Низведение изображаемых персонажей до упрощенной схемы особенно явственно проступает в более поздних скульптурных произведениях этого жанра. Наиболее полно эта тенденция проявилась в статуях, установленных в комплексе династической усыпальницы Нгуенов в окрестностях Хюэ. Прежде всего следует отметить, что в данном случае, особенно в произведениях второй половины XIX — начала XX в., схематизацию образа можно приравнять к посредственному копированию статуй XV—XVI вв. из захоронения поздних Ле в Ламшоне[1537]. В качестве примера можно привести статуи, установленные на месте захоронения императора Тхиеу Чи (ум. в 1847 г.). Лишенные всякой связи с реальными образами, эти статуи людей и животных демонстрируют отсутствие самостоятельного подхода не только к подбору изображаемых персонажей, но и к их художественной трактовке. Их авторы довольствовались лишь грубо исполненной схемой, и в этом проступает деградация искусства каменной погребальной скульптуры, особенно явная при сравнении с подобными образцами XV— XVI вв.
Для вьетнамского изобразительного искусства, и в первую очередь для скульптуры как ведущего его вида, период конца XIX — начала XX в. может быть охарактеризован как время некоторого застоя. С процессом европейской колонизации нарушается естественный ход развития национальной культуры. Страна оказывается подчиненной интересам метрополии в экономическом и политическом плане, что не могло не найти своего отражения и в области культуры, и в частности изобразительного и прикладного искусства. В дальнейшем своем развитии скульптура, живопись, художественные ремесла оказались перед необходимостью учитывать вкусы европейцев, подчиняться их потребностям. Терялась живая связь с собственными национальными традициями, и для искусства и архитектуры этого времени более характерными становятся черты эклектизма, утрата самостоятельности и цельности стиля.
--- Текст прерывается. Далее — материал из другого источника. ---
blankName (SysBioChalmers/Yarrowia_Multifactor): Exchange
Organism: Yarrowia lipolytica CLIB122
151 reactions and 1 gene.

1. raffinose invertase
   raffinose [extracellular] + 73.4131 prot_Q6C2U0 [cytoplasm] -> melibiose [extracellular] + D-fructose [extracellular]
   Genes: YALI0F05192g

Boundary reactions, extracellular, leaves the system: (1-3)-beta-D-glucan; (R)-lactate; (R)-mevalonate; (S)-lactate; 2-isopropylmalate; carbon dioxide; citrate; glycerol; L-glycine; L-alanine; L-arabinitol; L-asparagine; L-aspartate; L-glutamate; L-lysine; L-serine; L-threonine; myo-inositol; palmitate; stearate; succinate; urea.

Boundary reactions, extracellular, closed by default: (R)-carnitine; (R)-pantothenate; (R,R)-2,3-butanediol; (S)-malate; 1-(sn-glycero-3-phospho)-1D-myo-inositol; 1-acylglycerophosphocholine; 2'-deoxyadenosine; 2'-deoxyguanosine; 2'-deoxyinosine; 2'-deoxyuridine; 2-oxoglutarate; 4-aminobenzoate; 5-aminolevulinate; 5-formyltetrahydrofolic acid; 7,8-diaminononanoate; 8-amino-7-oxononanoate; 9H-xanthine; acetaldehyde; acetate; adenine; adenosine 3',5'-bismonophosphate; adenosine; allantoate; allantoin; trehalose; alpha-D-glucosamine 6-phosphate; bicarbonate; biotin; choline; cytidine; cytosine; D-arabinose; D-fructose; D-galactose; D-galacturonate; D-glucitol; D-mannose; D-ribose; D-xylose; decanoate; deoxycytidine; dTTP; episterol; ergosterol; ethanol; ethanolamine; fecosterol; FMN; folate; formate; fumarate; gamma-aminobutyrate; glutathione disulfide; glutathione; glycolaldehyde; glyoxylate; guanine; guanosine; hexadecanal; hypoxanthine; inosine; iron; isoamyl acetate; isoamylol; L-arabinose; L-arginine; L-cysteine; L-glucitol; L-glutamine; L-histidine; L-homoserine; L-isoleucine; L-leucine; L-methionine; L-phenylalanine; L-proline; L-sorbose; L-tryptophan; L-tyrosine; L-valine; lanosterol; laurate; maltose; nicotinate; NMN; octanoate; ornithine; oxaloacetate; palmitoleate; pectin; potassium_K.H; putrescine; pyridoxine; pyruvate; riboflavin; S-adenosyl-L-methionine; S-methyl-L-methionine; sn-glycero-3-phosphocholine; sodium_Na.H; spermidine; spermine; sucrose; sulphite; taurine; TDP; thiamine; TMP; thymidine; uracil; uridine; xanthosine; xylitol; zymosterol; 14-demethyllanosterol; ergosta-5,7,22,24(28)-tetraen-3beta-ol; butyrate; hexanoate; oleate; myristate; raffinose; melibiose.

Boundary reactions, extracellular, both ways: ammonium; H+_p+1; oxygen; phosphate; sulphate; H2O.

Boundary reactions, extracellular, enters the system: D-glucose.
1. acetaldehyde:NAD+ oxidoreductase (CoA-acetylating), EC 1.2.1.10
   NAD + CoA + Acetaldehyde <-> NADH + Acetyl-CoA + H+  (cytosol)
   Genes: 1001583_._3_._peg_._113
2. (S)-3-hydroxyacyl-CoA:NAD+ oxidoreductase, EC 1.1.1.157, 1.1.1.35
   NAD + 4 H+ + (3S)-3-Hydroxyadipyl-CoA <-> NADH + 3-Oxoadipyl-CoA  (cytosol)
   Genes: 1001583_._3_._peg_._596 or 1001583_._3_._peg_._596
Subsystem: Phenylalanine metabolism

1. L-Citrulline N5-carbamoyldihydrolase, EC 3.5.1.20
   H2O + 2 H+ + Citrulline <-> CO2 + NH3 + Ornithine  (cytosol)
   Genes: 1001583_._3_._peg_._1773 or 1001583_._3_._peg_._1931 or 1001583_._3_._peg_._2173
Subsystem: L-proline biosynthesis II (from arginine)

1. UDP-N-acetyl-D-mannosamine:N-acetyl-beta-D-glucosaminyldiphosphoundecaprenol beta-1,4-N-acetylmannosaminyltransferase, EC 2.4.1.187
   UDP-N-acetyl-D-mannosamine + Undecaprenyl diphospho N-acetyl-glucosamine <-> UDP + N-Acetyl-beta-D-mannosaminyl-1,4-N-acetyl-D- glucosaminyldiphosphoundecaprenol  (cytosol)
   Genes: 1001583_._3_._peg_._543
Subsystem: poly(ribitol phosphate) wall teichoic acid biosynthesis I (B. subtilis)

1. rxn07312, EC 2.1.1.41
   S-Adenosyl-L-methionine + Cycloartenol <-> S-Adenosyl-homocysteine + H+ + 24-Methylenecycloartanol  (cytosol)
   Genes: 1001583_._3_._peg_._1181
2. S-Adenosyl-L-methionine:zymosterol C-methyltransferase, EC 2.1.1.41
   S-Adenosyl-L-methionine + Zymosterol <-> S-Adenosyl-homocysteine + H+ + Fecosterol  (cytosol)
   Genes: 1001583_._3_._peg_._1181
Subsystem: Steroid biosynthesis

1. sucrose:sucrose 1'-beta-D-fructosyltransferase, EC 2.4.1.99
   2 Sucrose <-> D-Glucose + 1F-beta-D-Fructosylsucrose  (cytosol)
   Genes: 1001583_._3_._peg_._2521 or 1001583_._3_._peg_._544
Subsystem: fructan biosynthesis

1. glycerol transport in/out via diffusion reversible
   Glycerol [cytosol] <-> Glycerol [extracellular]
   Genes: 1001583_._3_._peg_._1530 or 1001583_._3_._peg_._1826
Subsystem: glycerol degradation I

1. ATP:3'-dephospho-CoA 5-triphosphoribosyltransferase, EC 2.4.2.52, 2.7.8.25
   ATP + Dephospho-CoA <-> Adenine + 2'-(5''-triphosphoribosyl)-3'-dephospho-CoA  (cytosol)
   Genes: 1001583_._3_._peg_._770
Subsystem: citrate lyase activation

1. rxn03762, EC 2.5.1.66
   L-Arginine + Glyceraldehyde3-phosphate <-> Phosphate + H+ + L-N2-(2-Carboxyethyl)arginine  (cytosol)
   Genes: 1001583_._3_._peg_._494 or 1001583_._3_._peg_._781
Subsystem: Clavulanic acid biosynthesis

1. (S)-3-Hydroxybutanoyl-CoA:NADP+ oxidoreductase, EC 1.1.1.157, 1.1.1.36
   NADP + 3-Hydroxybutanoyl-CoA <-> NADPH + 2 H+ + Acetoacetyl-CoA  (cytosol)
   Genes: 1001583_._3_._peg_._596
Subsystem: acetyl-CoA fermentation to butanoate II

1. acetyl-CoA:acetoacetyl-CoA C-acetyltransferase (thioester-hydrolysing, carboxymethyl-forming), EC 2.3.3.10, 4.1.3.5
   H2O + Acetyl-CoA + Acetoacetyl-CoA -> CoA + H+ + HMG-CoA  (cytosol)
   Genes: 1001583_._3_._peg_._1293
Subsystem: Synthesis and degradation of ketone bodies

1. D-glucose transport in via proton symport
   D-Glucose [extracellular] + H+ [extracellular] <-> D-Glucose [cytosol] + H+ [cytosol]
   Genes: 1001583_._3_._peg_._1499
Subsystem: 1,3-propanediol biosynthesis (engineered)

1. Glutathione: 15-HPETE oxidoreductase, EC 1.11.1.9
   2 GSH + 15(S)-HPETE <-> H2O + Oxidized glutathione + 15(S)-HETE  (cytosol)
   Genes: 1001583_._3_._peg_._1973
2. Glutathione: 5-HPETE oxidoreductase, EC 1.11.1.9
   2 GSH + 5(S)-HPETE <-> H2O + Oxidized glutathione + 5-HETE  (cytosol)
   Genes: 1001583_._3_._peg_._1973
Subsystem: Arachidonic acid metabolism

1. rxn07261, EC 2.7.8.1
   CMP + 2 H+ + Plasmenylethanolamine <-> CDPethanolamine + 1-Alkenyl-2-acylglycerol  (cytosol)
   Genes: 1001583_._3_._peg_._1382
2. CDPethanolamine:1-alkyl-2-acylglycerol ethanolaminephosphotransferase, EC 2.7.8.1
   CDPethanolamine + 1-Alkyl-2-acylglycerol <-> CMP + 2 H+ + 1-Alkyl-2-acylglycerophosphoethanolamine  (cytosol)
   Genes: 1001583_._3_._peg_._1382
Subsystem: Ether lipid metabolism

1. ATP:lipoate adenylyltransferase, EC 2.7.7.63
   ATP + Lipoate <-> PPi + Lipoyl-AMP  (cytosol)
   Genes: 1001583_._3_._peg_._1569 or 1001583_._3_._peg_._175 or 1001583_._3_._peg_._1917
Subsystem: Lipoic acid metabolism

1. UDP galactose:undecaprenyl-phosphate galactose phosphotransferase, EC 2.7.8.6
   UDP-galactose + Undecaprenylphosphate <-> UMP + alpha-D-Galactosyl-diphosphoundecaprenol  (cytosol)
   Genes: 1001583_._3_._peg_._1564
Subsystem: succinoglycan biosynthesis

1. selenophosphate:L-seryl-tRNASec selenium transferase, EC 2.9.1.1
   H+ + Selenophosphate + L-Seryl-tRNA(Sec) <-> Phosphate + L-Selenocysteinyl-tRNA(Sec)  (cytosol)
   Genes: 1001583_._3_._peg_._1911 or 1001583_._3_._peg_._668
Subsystem: Selenocompound metabolism

1. 6-Amino-2-oxohexanoate cyclation
   2-Oxo-6-aminocaproate -> H2O + H+ + delta1-Piperideine-2-carboxylate  (cytosol)
2. N2-(D-1-carboxylethyl)-L-lysine:NADP+ oxidoreductase (L-lysine-forming), EC 1.5.1.16
   H2O + NADP + Lysopine <-> NADPH + Pyruvate + L-Lysine + H+  (cytosol)
   Genes: 1001583_._3_._peg_._540
Subsystem: Lysine degradation

1. trans-3-Chloro-2-propene-1-ol:NAD+ oxidoreductase, EC 1.1.1.1
   NAD + trans-3-Chloro-2-propene-1-ol <-> NADH + H+ + 3-Chloroallyl aldehyde  (cytosol)
   Genes: 1001583_._3_._peg_._1092 or 1001583_._3_._peg_._113 or 1001583_._3_._peg_._254 or 1001583_._3_._peg_._940
2. cis-3-Chloro-2-propene-1-ol:NAD+ oxidoreductase, EC 1.1.1.1
   NAD + cis-3-Chloro-2-propene-1-ol <-> NADH + H+ + cis-3-Chloroallyl aldehyde  (cytosol)
   Genes: 1001583_._3_._peg_._1092 or 1001583_._3_._peg_._113 or 1001583_._3_._peg_._254 or 1001583_._3_._peg_._940
Subsystem: Chloroalkane and chloroalkene degradation

1. S-Adenosyl-L-methionine:5,7,4'-trihydroxyflavone 4'-O-methyltransferase, EC 2.1.1.75
   S-Adenosyl-L-methionine + Apigenin <-> S-Adenosyl-homocysteine + H+ + Acacetin  (cytosol)
   Genes: 1001583_._3_._peg_._1247 or 1001583_._3_._peg_._2018
Subsystem: Flavone and flavonol biosynthesis

1. Farnesyl diphosphate:Isopentenyl diphosphate farnesyl cistransferase, EC 2.5.1.-
   Isopentenyldiphosphate + Farnesyldiphosphate -> PPi + H+ + trans,trans,cis-Geranylgeranyl diphosphate  (cytosol)
   Genes: 1001583_._3_._peg_._1272
Subsystem: rubber biosynthesis

1. nitrite:NADP+ oxidoreductase, EC 1.7.1.2, 1.7.1.3
   H2O + NADP + Nitrite <-> NADPH + H+ + Nitrate  (cytosol)
   Genes: 1001583_._3_._peg_._221
Subsystem: Nitrogen metabolism

1. dimethylallyl-diphosphate:leachianone-G 2''-dimethylallyltransferase, EC 2.5.1.71
   DMAPP + Leachianone G <-> PPi + H+ + Sophoraflavanone G  (cytosol)
   Genes: 1001583_._3_._peg_._965
2. dimethylallyl-diphosphate:naringenin 8-dimethylallyltransferase, EC 2.5.1.70
   DMAPP + Naringenin <-> PPi + H+ + Flavaprenin  (cytosol)
   Genes: 1001583_._3_._peg_._1543
Subsystem: sophoraflavanone G biosynthesis

1. (2-naphthyl)methanol:NAD+ oxidoreductase, EC 1.1.1.1
   NAD + (2-Naphthyl)methanol <-> NADH + H+ + 2-Naphthaldehyde  (cytosol)
   Genes: 1001583_._3_._peg_._1092 or 1001583_._3_._peg_._113 or 1001583_._3_._peg_._254 or 1001583_._3_._peg_._940
2. 1-hydroxymethylnaphthalene:NAD+ oxidoreductase, EC 1.1.1.1
   NAD + 1-Naphthalenemethanol <-> NADH + H+ + 1-Naphthaldehyde  (cytosol)
   Genes: 1001583_._3_._peg_._1092 or 1001583_._3_._peg_._113 or 1001583_._3_._peg_._254 or 1001583_._3_._peg_._940
Subsystem: Naphthalene degradation

1. rxn11040, EC 1.1.1.343, 1.1.1.44
   NAD + 6-Phospho-D-gluconate <-> NADH + CO2 + D-Ribulose5-phosphate  (cytosol)
   Genes: 1001583_._3_._peg_._138 or 1001583_._3_._peg_._84
Subsystem: heterolactic fermentation

1. F(1)-ATPase, EC 3.6.3.14, 7.1.2.2
   ADP [cytosol] + Phosphate [cytosol] + 4 H+ [extracellular] <-> H2O [cytosol] + ATP [cytosol] + 3 H+ [cytosol]
   Genes: 1001583_._3_._peg_._775 and 1001583_._3_._peg_._776 and 1001583_._3_._peg_._777 and 1001583_._3_._peg_._778 and 1001583_._3_._peg_._779
Subsystem: ATP biosynthesis

1. D-fructose-6-phosphate D-erythrose-4-phosphate-lyase (adding phosphate; acetyl-phosphate-forming), EC 4.1.2.22
   Phosphate + D-fructose-6-phosphate -> H2O + Acetylphosphate + D-Erythrose4-phosphate  (cytosol)
   Genes: 1001583_._3_._peg_._478
2. D-Fructose 6-phosphate:D-glyceraldehyde-3-phosphate glycolaldehyde transferase, EC 2.2.1.1
   D-fructose-6-phosphate + Glyceraldehyde3-phosphate <-> D-Xylulose5-phosphate + D-Erythrose4-phosphate  (cytosol)
   Genes: 1001583_._3_._peg_._1350
Subsystem: Carbon fixation in photosynthetic organisms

При изучении искусства Вьетнама второй половины XIX — первых десятилетий XX в. очень важное место занимает вопрос влияния европейской культуры. Первоначально знакомство с европейской культурой было крайне ограниченным и началось далеко не с лучших образцов, создававшихся ремесленниками средней руки, прибывавшими во Вьетнам в поисках заработка и исполнявшими заказы правителей династии Нгуенов и высших сановников.
Очень немногие вьетнамцы имели возможность ознакомиться с европейской художественной культурой в самой метрополии, а тем более получить там образование. Первые художественные школы, которые стали открываться с начала XX в., готовили лишь специалистов прикладного профиля. Профессиональная подготовка художников-вьетнамцев по системе, основанной на образцах европейского художественного образования, углубляла процесс воздействия европейской культуры на общий ход развития вьетнамского искусства, в котором следует отметить и положительные стороны. Они проявились прежде всего в изменении подхода художника к целям и задачам искусства, в расширении его кругозора и сферы творческих поисков. Укоренялся интерес к конкретной человеческой личности, к изучению окружающей действительности и реалистическому ее отображению. Это, в свою очередь, дало толчок возникновению во вьетнамском искусстве новых видов: станковой скульптуры, живописи, графики. В свете этого с точки зрения дальнейших перспектив развития вьетнамского искусства особое значение приобретала проблема преемственности, связи с традициями национального художественного наследия, так как именно она определяла возможность сохранения и развития на новом этапе искусства Вьетнама его самобытных, национальных черт. Особую остроту эти вопросы приобретают со второго десятилетия XX в., и не только в скульптуре, но и в живописи и графике.